I’m saying that loading all those tubes is time consuming and must be done in port, a long range strike with uavs, usvs, missiles, or some combination of such at the tail end of the process would be less akin to a turret toss and more akin to a major ammunition dump explosion. The secondary detonation would disintegrate most of the ship, anything around it would eat a Beirut style shock wave, and the various components of the bridge, bow, stern, and any ammunition within that aren’t simply gone will be propelled at speed into whatever was directly in front and behind of it… no wreck to dive to, no bodies to bury at sea.
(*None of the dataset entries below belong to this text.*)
A KEGG organism pathway
Organism: Arcobacter aquimarinus (Prokaryotes > Bacteria > Campylobacterota > Arcobacter) (part 1 of 6)

Reaction sequence 1:
(1) Acetyl-[acyl-carrier protein] + Malonyl-[acyl-carrier protein] <=> Acetoacetyl-[acp]. Acetyl-[acyl-carrier protein] + Malonyl-[acyl-carrier protein] <=> Acetoacetyl-[acp] + CO2 + Acyl-carrier protein (R04355, EC 2.3.1.179, 2.3.1.41). Catalysed by 3-oxoacyl-[acyl-carrier-protein] synthase I: AAQM_0208; 3-oxoacyl-[acyl-carrier-protein] synthase II: AAQM_0193, fabF (AAQM_2224).
(2) Acetoacetyl-[acp] <=> (3R)-3-Hydroxybutanoyl-[acyl-carrier protein]. (3R)-3-Hydroxybutanoyl-[acyl-carrier protein] + NADP+ <=> Acetoacetyl-[acp] + NADPH + H+ (R04533, EC 1.1.1.100). Catalysed by 3-oxoacyl-[acyl-carrier protein] reductase: AAQM_0201, fabG (AAQM_2222).
(3) (3R)-3-Hydroxybutanoyl-[acyl-carrier protein] <=> But-2-enoyl-[acyl-carrier protein]. (3R)-3-Hydroxybutanoyl-[acyl-carrier protein] <=> But-2-enoyl-[acyl-carrier protein] + H2O (R04428, EC 4.2.1.59). Catalysed by 3-hydroxyacyl-[acyl-carrier-protein] dehydratase: AAQM_0205, fabZ (AAQM_2422).
(4) But-2-enoyl-[acyl-carrier protein] <=> Butyryl-[acp]. Butyryl-[acp] + NAD+ <=> But-2-enoyl-[acyl-carrier protein] + NADH + H+ (R04429, EC 1.3.1.9). Catalysed by enoyl-[acyl-carrier protein] reductase I: fabI (AAQM_2284). Alternatively: Butyryl-[acp] + NADP+ <=> But-2-enoyl-[acyl-carrier protein] + NADPH + H+ (R04430, EC 1.3.1.10). Catalysed by enoyl-[acyl-carrier protein] reductase I: fabI.
(5) Butyryl-[acp] + Malonyl-[acyl-carrier protein] <=> 3-Oxohexanoyl-[acp]. Butyryl-[acp] + Malonyl-[acyl-carrier protein] <=> 3-Oxohexanoyl-[acp] + CO2 + Acyl-carrier protein (R04952, EC 2.3.1.179, 2.3.1.41). Catalysed by 3-oxoacyl-[acyl-carrier-protein] synthase I: AAQM_0208; 3-oxoacyl-[acyl-carrier-protein] synthase II: AAQM_0193, fabF.
(6) 3-Oxohexanoyl-[acp] <=> (3R)-3-Hydroxyhexanoyl-[acyl-carrier protein]. (3R)-3-Hydroxyhexanoyl-[acyl-carrier protein] + NADP+ <=> 3-Oxohexanoyl-[acp] + NADPH + H+ (R04953, EC 1.1.1.100). Catalysed by 3-oxoacyl-[acyl-carrier protein] reductase: AAQM_0201, fabG.
(7) (3R)-3-Hydroxyhexanoyl-[acyl-carrier protein] <=> trans-Hex-2-enoyl-[acp]. (3R)-3-Hydroxyhexanoyl-[acyl-carrier protein] <=> trans-Hex-2-enoyl-[acp] + H2O (R04954, EC 4.2.1.59). Catalysed by 3-hydroxyacyl-[acyl-carrier-protein] dehydratase: AAQM_0205, fabZ.
(8) trans-Hex-2-enoyl-[acp] <=> Hexanoyl-[acp]. Hexanoyl-[acp] + NAD+ <=> trans-Hex-2-enoyl-[acp] + NADH + H+ (R04955, EC 1.3.1.9). Catalysed by enoyl-[acyl-carrier protein] reductase I: fabI. Alternatively: Hexanoyl-[acp] + NADP+ <=> trans-Hex-2-enoyl-[acp] + NADPH + H+ (R04956, EC 1.3.1.10). Catalysed by enoyl-[acyl-carrier protein] reductase I: fabI.
(9) Hexanoyl-[acp] + Malonyl-[acyl-carrier protein] <=> 3-Oxooctanoyl-[acp]. Hexanoyl-[acp] + Malonyl-[acyl-carrier protein] <=> 3-Oxooctanoyl-[acp] + CO2 + Acyl-carrier protein (R04957, EC 2.3.1.179, 2.3.1.41). Catalysed by 3-oxoacyl-[acyl-carrier-protein] synthase I: AAQM_0208; 3-oxoacyl-[acyl-carrier-protein] synthase II: AAQM_0193, fabF.
(10) 3-Oxooctanoyl-[acp] <=> (3R)-3-Hydroxyoctanoyl-[acyl-carrier protein]. (3R)-3-Hydroxyoctanoyl-[acyl-carrier protein] + NADP+ <=> 3-Oxooctanoyl-[acp] + NADPH + H+ (R04536, EC 1.1.1.100). Catalysed by 3-oxoacyl-[acyl-carrier protein] reductase: AAQM_0201, fabG.
(11) (3R)-3-Hydroxyoctanoyl-[acyl-carrier protein] <=> trans-Oct-2-enoyl-[acp]. (3R)-3-Hydroxyoctanoyl-[acyl-carrier protein] <=> trans-Oct-2-enoyl-[acp] + H2O (R04537, EC 4.2.1.59). Catalysed by 3-hydroxyacyl-[acyl-carrier-protein] dehydratase: AAQM_0205, fabZ.
(12) trans-Oct-2-enoyl-[acp] <=> Octanoyl-[acp]. Octanoyl-[acp] + NAD+ <=> trans-Oct-2-enoyl-[acp] + NADH + H+ (R04958, EC 1.3.1.9). Catalysed by enoyl-[acyl-carrier protein] reductase I: fabI. Alternatively: Octanoyl-[acp] + NADP+ <=> trans-Oct-2-enoyl-[acp] + NADPH + H+ (R04959, EC 1.3.1.10). Catalysed by enoyl-[acyl-carrier protein] reductase I: fabI.
(13) Octanoyl-[acp] + Malonyl-[acyl-carrier protein] <=> 3-Oxodecanoyl-[acp]. Octanoyl-[acp] + Malonyl-[acyl-carrier protein] <=> 3-Oxodecanoyl-[acp] + CO2 + Acyl-carrier protein (R04960, EC 2.3.1.179, 2.3.1.41). Catalysed by 3-oxoacyl-[acyl-carrier-protein] synthase I: AAQM_0208; 3-oxoacyl-[acyl-carrier-protein] synthase II: AAQM_0193, fabF.
(14) 3-Oxodecanoyl-[acp] <=> (3R)-3-Hydroxydecanoyl-[acyl-carrier protein]. (3R)-3-Hydroxydecanoyl-[acyl-carrier protein] + NADP+ <=> 3-Oxodecanoyl-[acp] + NADPH (R04534, EC 1.1.1.100). Catalysed by 3-oxoacyl-[acyl-carrier protein] reductase: AAQM_0201, fabG.
(15) (3R)-3-Hydroxydecanoyl-[acyl-carrier protein] <=> trans-Dec-2-enoyl-[acp]. (3R)-3-Hydroxydecanoyl-[acyl-carrier protein] <=> trans-Dec-2-enoyl-[acp] + H2O (R04535, EC 4.2.1.59). Catalysed by 3-hydroxyacyl-[acyl-carrier-protein] dehydratase: AAQM_0205, fabZ.
(16) trans-Dec-2-enoyl-[acp] <=> Decanoyl-[acp]. Decanoyl-[acp] + NAD+ <=> trans-Dec-2-enoyl-[acp] + NADH + H+ (R04961, EC 1.3.1.9). Catalysed by enoyl-[acyl-carrier protein] reductase I: fabI. Alternatively: Decanoyl-[acp] + NADP+ <=> trans-Dec-2-enoyl-[acp] + NADPH + H+ (R04962, EC 1.3.1.10). Catalysed by enoyl-[acyl-carrier protein] reductase I: fabI.
(17) Decanoyl-[acp] + Malonyl-[acyl-carrier protein] <=> 3-Oxododecanoyl-[acp]. Decanoyl-[acp] + Malonyl-[acyl-carrier protein] <=> 3-Oxododecanoyl-[acp] + CO2 + Acyl-carrier protein (R04963, EC 2.3.1.179, 2.3.1.41). Catalysed by 3-oxoacyl-[acyl-carrier-protein] synthase I: AAQM_0208; 3-oxoacyl-[acyl-carrier-protein] synthase II: AAQM_0193, fabF.
(18) 3-Oxododecanoyl-[acp] <=> (3R)-3-Hydroxydodecanoyl-[acyl-carrier protein]. (3R)-3-Hydroxydodecanoyl-[acyl-carrier protein] + NADP+ <=> 3-Oxododecanoyl-[acp] + NADPH + H+ (R04964, EC 1.1.1.100). Catalysed by 3-oxoacyl-[acyl-carrier protein] reductase: AAQM_0201, fabG.
(19) (3R)-3-Hydroxydodecanoyl-[acyl-carrier protein] <=> trans-Dodec-2-enoyl-[acp]. (3R)-3-Hydroxydodecanoyl-[acyl-carrier protein] <=> trans-Dodec-2-enoyl-[acp] + H2O (R04965, EC 4.2.1.59). Catalysed by 3-hydroxyacyl-[acyl-carrier-protein] dehydratase: AAQM_0205, fabZ.
(20) trans-Dodec-2-enoyl-[acp] <=> Dodecanoyl-[acyl-carrier protein]. Dodecanoyl-[acyl-carrier protein] + NAD+ <=> trans-Dodec-2-enoyl-[acp] + NADH + H+ (R04724, EC 1.3.1.9). Catalysed by enoyl-[acyl-carrier protein] reductase I: fabI. Alternatively: Dodecanoyl-[acyl-carrier protein] + NADP+ <=> trans-Dodec-2-enoyl-[acp] + NADPH + H+ (R04725, EC 1.3.1.10). Catalysed by enoyl-[acyl-carrier protein] reductase I: fabI.
(21) Dodecanoyl-[acyl-carrier protein] + Malonyl-[acyl-carrier protein] <=> 3-Oxotetradecanoyl-[acp]. Dodecanoyl-[acyl-carrier protein] + Malonyl-[acyl-carrier protein] <=> 3-Oxotetradecanoyl-[acp] + CO2 + Acyl-carrier protein (R04726, EC 2.3.1.179, 2.3.1.41). Catalysed by 3-oxoacyl-[acyl-carrier-protein] synthase I: AAQM_0208; 3-oxoacyl-[acyl-carrier-protein] synthase II: AAQM_0193, fabF.
(22) 3-Oxotetradecanoyl-[acp] <=> (3R)-3-Hydroxytetradecanoyl-[acyl-carrier protein]. (3R)-3-Hydroxytetradecanoyl-[acyl-carrier protein] + NADP+ <=> 3-Oxotetradecanoyl-[acp] + NADPH + H+ (R04566, EC 1.1.1.100). Catalysed by 3-oxoacyl-[acyl-carrier protein] reductase: AAQM_0201, fabG.
(23) (3R)-3-Hydroxytetradecanoyl-[acyl-carrier protein] <=> trans-Tetradec-2-enoyl-[acp]. (3R)-3-Hydroxytetradecanoyl-[acyl-carrier protein] <=> trans-Tetradec-2-enoyl-[acp] + H2O (R04568, EC 4.2.1.59). Catalysed by 3-hydroxyacyl-[acyl-carrier-protein] dehydratase: AAQM_0205, fabZ.
(24) trans-Tetradec-2-enoyl-[acp] <=> Tetradecanoyl-[acp]. Tetradecanoyl-[acp] + NAD+ <=> trans-Tetradec-2-enoyl-[acp] + NADH + H+ (R04966, EC 1.3.1.9). Catalysed by enoyl-[acyl-carrier protein] reductase I: fabI. Alternatively: Tetradecanoyl-[acp] + NADP+ <=> trans-Tetradec-2-enoyl-[acp] + NADPH + H+ (R04967, EC 1.3.1.10). Catalysed by enoyl-[acyl-carrier protein] reductase I: fabI.
(25) Tetradecanoyl-[acp] + Malonyl-[acyl-carrier protein] <=> 3-Oxohexadecanoyl-[acp]. Tetradecanoyl-[acp] + Malonyl-[acyl-carrier protein] <=> 3-Oxohexadecanoyl-[acp] + CO2 + Acyl-carrier protein (R04968, EC 2.3.1.179, 2.3.1.41). Catalysed by 3-oxoacyl-[acyl-carrier-protein] synthase I: AAQM_0208; 3-oxoacyl-[acyl-carrier-protein] synthase II: AAQM_0193, fabF.
(26) 3-Oxohexadecanoyl-[acp] <=> (3R)-3-Hydroxypalmitoyl-[acyl-carrier protein]. (3R)-3-Hydroxypalmitoyl-[acyl-carrier protein] + NADP+ <=> 3-Oxohexadecanoyl-[acp] + NADPH + H+ (R04543, EC 1.1.1.100). Catalysed by 3-oxoacyl-[acyl-carrier protein] reductase: AAQM_0201, fabG.
(27) (3R)-3-Hydroxypalmitoyl-[acyl-carrier protein] <=> trans-Hexadec-2-enoyl-[acp]. (3R)-3-Hydroxypalmitoyl-[acyl-carrier protein] <=> trans-Hexadec-2-enoyl-[acp] + H2O (R04544, EC 4.2.1.59). Catalysed by 3-hydroxyacyl-[acyl-carrier-protein] dehydratase: AAQM_0205, fabZ.
(28) trans-Hexadec-2-enoyl-[acp] <=> Hexadecanoyl-[acp]. Hexadecanoyl-[acp] + NAD+ <=> trans-Hexadec-2-enoyl-[acp] + NADH + H+ (R04969, EC 1.3.1.9). Catalysed by enoyl-[acyl-carrier protein] reductase I: fabI. Alternatively: Hexadecanoyl-[acp] + NADP+ <=> trans-Hexadec-2-enoyl-[acp] + NADPH + H+ (R04970, EC 1.3.1.10). Catalysed by enoyl-[acyl-carrier protein] reductase I: fabI.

Just a burning harbor, hundreds of tbis, a humiliating video on twitter, and a lesson about building a really tempting target
So you declare any VLS system to be a deathtrap? :) Including American Mk-41 VLS? :)

In reality, modern warheads are usually made insensitive enough to survive hits without detonating, and missile cells could be separated from each other, so the destruction of one missile would not affect others.
 
So you declare any VLS system to be a deathtrap? :) Including American Mk-41 VLS? :)

In reality, modern warheads are usually made insensitive enough to survive hits without detonating, and missile cells could be separated from each other, so the destruction of one missile would not affect others.
Also, there's the example of the American Mk57 PVLS, where there's a strong armor bulkhead on the inside of the set of cells and a much thinner piece of steel on the outside. Which tends to blow any damaged cells outwards not into the ship.